→ **Records for the task**:
2. dodecanoyl-[acyl-carrier-protein]:malonyl-[acyl-carrier-protein] C-acyltransferase (decarboxylating), EC 2.3.1.85, 2.3.1.86
   H+ + Dodecanoyl-ACP + Malonyl-acyl-carrierprotein- => CO2 + 3-oxotetradecanoyl-acp + ACP  (cytosol)
   Genes: CP012938_1_2779 or CP012938_1_3429 or CP012938_1_3602 or CP012938_1_3805 or CP012938_1_3885 or CP012938_1_4008 or CP012938_1_536
   KEGG R04726; MetaNetX MNXR109082

3. (3R)-3-Hydroxytetradecanoyl-[acyl-carrier-protein]:NADP+ oxidoreductase, EC 2.3.1.85, 2.3.1.86
   NADP + HMA <=> H+ + NADPH + 3-oxotetradecanoyl-acp  (cytosol)
   Genes: CP012938_1_2779 or CP012938_1_3602 or CP012938_1_3805 or CP012938_1_4009
   KEGG R04566; MetaNetX MNXR94944

4. acetyl-CoA:[acyl-carrier-protein] S-acetyltransferase, EC 2.3.1.85, 2.3.1.86
   Acetyl-CoA + ACP <=> CoA + Acetyl-ACP  (cytosol)
   Genes: CP012938_1_2779 or CP012938_1_3602 or CP012938_1_3805 or CP012938_1_3885 or CP012938_1_536
   KEGG R01624; MetaNetX MNXR95376

5. Acyl-[acyl-carrier-protein]:malonyl-[acyl-carrier-protein] C-acyltransferase (decarboxylating), EC 2.3.1.85, 2.3.1.86
   H+ + Malonyl-acyl-carrierprotein- + Acetyl-ACP => CO2 + Acetoacetyl-ACP + ACP  (cytosol)
   Genes: CP012938_1_2779 or CP012938_1_3429 or CP012938_1_3602 or CP012938_1_3805 or CP012938_1_3885 or CP012938_1_4008 or CP012938_1_536
   KEGG R04355; MetaNetX MNXR100912

6. (3R)-3-Hydroxybutanoyl-[acyl-carrier protein]:NADP+ oxidoreductase, EC 2.3.1.85, 2.3.1.86
   NADP + (R)-3-Hydroxybutanoyl-[acyl-carrier protein] <=> H+ + NADPH + Acetoacetyl-ACP  (cytosol)
   Genes: CP012938_1_2779 or CP012938_1_3602 or CP012938_1_3805 or CP012938_1_4009
   KEGG R04533; MetaNetX MNXR94951

7. (3R)-3-Hydroxybutanoyl-[acyl-carrier-protein] hydro-lyase, EC 4.2.1.59
   (R)-3-Hydroxybutanoyl-[acyl-carrier protein] => H2O + But-2-enoyl-[acyl-carrier protein]  (cytosol)
   Genes: CP012938_1_4413
   KEGG R04428; MetaNetX MNXR94886

8. Butyryl-[acyl-carrier protein]:malonyl-CoA C-acyltransferase(decarboxylating, oxoacyl- and enoyl-reducing), EC 2.3.1.85, 2.3.1.86
   H+ + NADH + But-2-enoyl-[acyl-carrier protein] => NAD + Butyryl-ACP  (cytosol)
   Genes: CP012938_1_1616 or CP012938_1_2779 or CP012938_1_3602 or CP012938_1_3805
   KEGG R04429; MetaNetX MNXR108883

9. butyryl-[acyl-carrier protein]:malonyl-[acyl-carrier-protein] C-acyltransferase (decarboxylating), EC 2.3.1.85, 2.3.1.86
   H+ + Butyryl-ACP + Malonyl-acyl-carrierprotein- => CO2 + 3-Oxohexanoyl-[acp] + ACP  (cytosol)
   Genes: CP012938_1_2779 or CP012938_1_3429 or CP012938_1_3602 or CP012938_1_3805 or CP012938_1_3885 or CP012938_1_4008 or CP012938_1_536
   KEGG R04952; MetaNetX MNXR109245

10. (3R)-3-Hydroxyhexanoyl-[acyl-carrier-protein]:NADP+ oxidoreductase, EC 2.3.1.85, 2.3.1.86
   NADP + D-3-Hydroxyhexanoyl-[acp] <=> H+ + NADPH + 3-Oxohexanoyl-[acp]  (cytosol)
   Genes: CP012938_1_2779 or CP012938_1_3602 or CP012938_1_3805 or CP012938_1_4009
   KEGG R04953; MetaNetX MNXR94952

11. 3-hydroxyacyl-[acyl-carrier-protein] dehydratase (n-C4:0), EC 4.2.1.59
   (R)-3-Hydroxyacyl-[acyl-carrier protein] <=> H2O + But-2-enoyl-[acyl-carrier protein]  (cytosol)
   Genes: CP012938_1_4413

12. (3R)-3-Hydroxybutanoyl-[acyl-carrier-protein] hydro-lyase, EC 2.3.1.85, 2.3.1.86
   D-3-Hydroxyhexanoyl-[acp] <=> H2O + (2E)-Hexenoyl-[acp]  (cytosol)
   Genes: CP012938_1_2779 or CP012938_1_3602 or CP012938_1_3805 or CP012938_1_4413
   KEGG R04954; MetaNetX MNXR94887

13. Hexanoyl-[acyl-carrier protein]:malonyl-CoA C-acyltransferase(decarboxylating, oxoacyl- and enoyl-reducing), EC 2.3.1.85, 2.3.1.86
   H+ + NADH + (2E)-Hexenoyl-[acp] => NAD + Hexanoyl-ACP  (cytosol)
   Genes: CP012938_1_1616 or CP012938_1_2779 or CP012938_1_3602 or CP012938_1_3805
   KEGG R04955; MetaNetX MNXR109246

14. hexanoyl-[acyl-carrier protein]:malonyl-[acyl-carrier-protein] C-acyltransferase (decarboxylating), EC 2.3.1.85, 2.3.1.86
   H+ + Hexanoyl-ACP + Malonyl-acyl-carrierprotein- => CO2 + 3-oxooctanoyl-acp + ACP  (cytosol)
   Genes: CP012938_1_2779 or CP012938_1_3429 or CP012938_1_3602 or CP012938_1_3805 or CP012938_1_3885 or CP012938_1_4008 or CP012938_1_536
   KEGG R04957; MetaNetX MNXR109248

15. (3R)-3-Hydroxyoctanoyl-[acyl-carrier-protein]:NADP+ oxidoreductase, EC 2.3.1.85, 2.3.1.86
   NADP + (R)-3-Hydroxyoctanoyl-[acyl-carrier protein] <=> H+ + NADPH + 3-oxooctanoyl-acp  (cytosol)
   Genes: CP012938_1_2779 or CP012938_1_3602 or CP012938_1_3805 or CP012938_1_4009
   KEGG R04536; MetaNetX MNXR94953

16. (3R)-3-Hydroxypalmitoyl-[acyl-carrier-protein] hydro-lyase, EC 2.3.1.85, 2.3.1.86
   R-3-hydroxypalmitoyl-acyl-carrierprotein- <=> H2O + (2E)-Hexadecenoyl-[acp]  (cytosol)
   Genes: CP012938_1_2779 or CP012938_1_3602 or CP012938_1_3805 or CP012938_1_4413
   KEGG R04544; MetaNetX MNXR94881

→ **Assignment**: If a line above holds the string "lyase", return it as it stands.

→ **Result**:
7. (3R)-3-Hydroxybutanoyl-[acyl-carrier-protein] hydro-lyase, EC 4.2.1.59
12. (3R)-3-Hydroxybutanoyl-[acyl-carrier-protein] hydro-lyase, EC 2.3.1.85, 2.3.1.86
16. (3R)-3-Hydroxypalmitoyl-[acyl-carrier-protein] hydro-lyase, EC 2.3.1.85, 2.3.1.86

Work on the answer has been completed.